O homem de um profundo olhar imagético se mantém na ativa e bem representado em discos elogiados, turnês de sucesso, trabalhando na produção de outros músicos – dirigiu o show Coração Inevitável de Ana Canãs – e também com vigor para, vez ou outra, estrelar produções cinematográficas – foi o bandido da Luz Vermelha na continuação Luz das Trevas, dirigido por Helena Ignez.
Olho Nu é uma obra documental que foge dos padrões do gênero e faz de Matogrosso um personagem da própria história. Não se trata de um documentário linear que apresenta depoimentos a respeito do cantor, nem mesmo conta sua trajetória como artista.

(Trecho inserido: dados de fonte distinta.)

thioredoxin pathway in Ostreococcus sp. 'lucimarinus'
Subsystem of Ostreococcus_'lucimarinus'_SEED_model (dengxiao01/model_contorl), a genome-scale metabolic model of Ostreococcus sp. 'lucimarinus'. It holds 3 reactions and 1 gene.
The model file names no subsystems; reactions are grouped by the subsystem or pathway that their identifiers have in BiGG, VMH, KEGG or MetaCyc.

reaction | equation | compartment | EC | gene rule | PMID
NADPH thioredoxin reductase | NADPH + Ox-Thioredoxin → NADP + H+ + Red-Thioredoxin | cytosol_0 | 1.8.1.9 | 28227 | -
NADPH thioredoxin reductase d0 | NADPH + Ox-Thioredoxin → NADP + H+ + Red-Thioredoxin | stroma_0 | 1.8.1.9 | 28227 | -
NADPH thioredoxin reductase m0 | NADPH + Ox-Thioredoxin → NADP + H+ + Red-Thioredoxin | mitochondria_0 | 1.8.1.9 | 28227 | -
119856.8 (emmamglass/PATHGENN): beta-Alanine metabolism
Organism: Francisella tularensis subsp. tularensis
4 reactions and 5 genes.
The model file names no subsystems; reactions are grouped by the subsystem or pathway that their identifiers have in BiGG, VMH, KEGG or MetaCyc.

1. 3-Hydroxypropionyl-CoA hydro-lyase, EC 4.2.1.116, 4.2.1.17
   3-Hydroxypropanoyl-CoA <-> Acrylyl-CoA + H2O  (cytosol)
   Genes: dex:HWD60_13890

2. L-Aspartate 1-Carboxy-Lyase (Beta-Alanine-Forming), EC 4.1.1.11, 4.1.1.15
   L-Aspartate + H+ -> beta-Alanine + CO2  (cytosol)
   Genes: ftn:FTN_1354 or ftn:FTN_1701

3. 3-aminopropanal:NAD+ oxidoreductase, EC 1.2.1.-, 1.2.1.19, 1.2.1.3
   3-Aminopropanal + H2O + NAD <-> NADH + 2 H+ + beta-Alanine  (cytosol)
   Genes: ftd:AS84_1566

4. Pantoate:Beta-Alanine Ligase (Amp-Forming), EC 6.3.2.1
   Pantoate + ATP + beta-Alanine -> PPi + AMP + 2 H+ + PAN  (cytosol)
   Genes: ftd:AS84_1160

Genes: dex:HWD60_13890, ftn:FTN_1354, ftn:FTN_1701, ftd:AS84_1566, ftd:AS84_1160
A KEGG organism pathway
Organism: Bacillus thuringiensis serovar thuringiensis IS5056 (Prokaryotes > Bacteria > Bacilli > Bacillus)
Only part of this genome's gene assignments is listed here.

## Reaction sequence 1
(1) Acetyl-CoA <=> Acetyl phosphate. Acetyl-CoA + Orthophosphate <=> CoA + Acetyl phosphate (R00230, EC 2.3.1.8). Catalysed by phosphate acetyltransferase: H175_ch5518.
(2) Acetyl phosphate <=> Acetate. ATP + Acetate <=> ADP + Acetyl phosphate (R00315, EC 2.7.2.1). Catalysed by acetate kinase: H175_ch4734.

## Further reactions
Taurine + Pyruvate <=> Sulfoacetaldehyde + L-Alanine (R05652, EC 2.6.1.77). Catalysed by taurine-pyruvate aminotransferase: H175_ch1555.

This pathway is Taurine and hypotaurine metabolism - Bacillus thuringiensis serovar thuringiensis IS5056.
KEGG pathway btht00430
Class: Metabolism > Metabolism of other amino acids

## Modules complete in this genome
Phosphate acetyltransferase-acetate kinase pathway, acetyl-CoA => acetate (M00579)
D-Amino acid metabolism - Bartonella sp. CDC_skunk
KEGG pathway bars00470
Organism: Bartonella sp. CDC_skunk
Only part of this genome's gene assignments is listed here.
Class: Metabolism > Metabolism of other amino acids

## Reactions
D-Glutamine => D-Glutamate. D-Glutamine + H2O <=> D-Glutamate + Ammonia (R01579, EC 3.5.1.2). Catalysed by phosphoribosylformylglycinamidine synthase subunit PurQ / glutaminase: Bcsk_007750.
filtered-Reactions.tbl (DriesClose/Validation-PaRMMoSaHN): 10-cis-heptadecenoyl-CoA degradation (yeast)
Organism: an organism or community that the file does not name
5 reactions and 1 gene.

1. acyl-CoA oxidase (octadecanoyl-CoA), peroxisomal (rxn09475_c0), EC 1.3.3.6
   H+ + O2 + strcoa -> H2O2 + (2E)-Octadecenoyl-CoA  (cytosol)
   Genes: KMAKEL_15255

2. acyl-CoA oxidase (hexadecanoyl-CoA), peroxisomal (rxn09476_c0), EC 1.3.3.6
   O2 + Palmitoyl-CoA -> H2O2 + (2E)-Hexadecenoyl-CoA  (cytosol)
   Genes: KMAKEL_15255

3. acyl-CoA oxidase (rxn09477_c0), EC 1.3.3.6
   O2 + Myristoyl-CoA -> H2O2 + (2E)-Tetradecenoyl-CoA  (cytosol)
   Genes: KMAKEL_15255

4. acyl-CoA oxidase (dodecanoyl-CoA), peroxisomal (rxn09478_c0), EC 1.3.3.6
   O2 + Lauroyl-CoA -> H2O2 + (2E)-Dodecenoyl-CoA  (cytosol)
   Genes: KMAKEL_15255

5. acyl-CoA oxidase (decanoyl-CoA), peroxisomal (rxn09479_c0), EC 1.3.3.6
   O2 + Decanoyl-CoA -> H2O2 + (2E)-Decenoyl-CoA  (cytosol)
   Genes: KMAKEL_15255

Dividido entre imagens antigas e cenas contemplativas do cantor visitando sua casa da infância, demonstrando o contato direto que faz com a natureza, o documentário volta-se mais para uma obra de cunho metafórico e memorialista do que um documento narrativo da densa história de Ney.
É um documentário-ensaio – se é que existe tal definição – que reverencia a figura conhecida pelo público. Um projeto que se transforma em uma obra para iniciados, voltado àqueles que conhecem sua obra e, por consequência, compreendem as informações, imagens e videos apresentados. Não há assunto não abordado pela obra. Porém, sem uma linha narrativa aparente, perde-se espaço para definir, mesmo que brevemente, quem é Ney Matogrosso.
Em entrevista, o próprio cantor afirmou que sentiu falta de maior exposição, ainda mais que algumas facetas de sua vida tenham sido citadas brevemente. Levando-se em consideração que é um artista que sempre permitiu a observação do público, sempre foi autêntico em expressar suas opiniões e nunca se esquivou de perguntas polêmicas, é entristecedora a lacuna deixada pelo documentário.
Sem ousar desvendá-la, a figura de Ney Matogrosso, que tem 40 anos de carreira e 70 de vida, é contemplada no documentário. Evoca poesia em suas imagens, desconhecendo que o próprio intérprete basta neste quesito, registrando com sua voz aguda diversas e grandiosas canções. Falta alguém que o observe com profundidade e realize uma obra, seja biografia ou documentário, à altura deste Homem – com maiúsculas.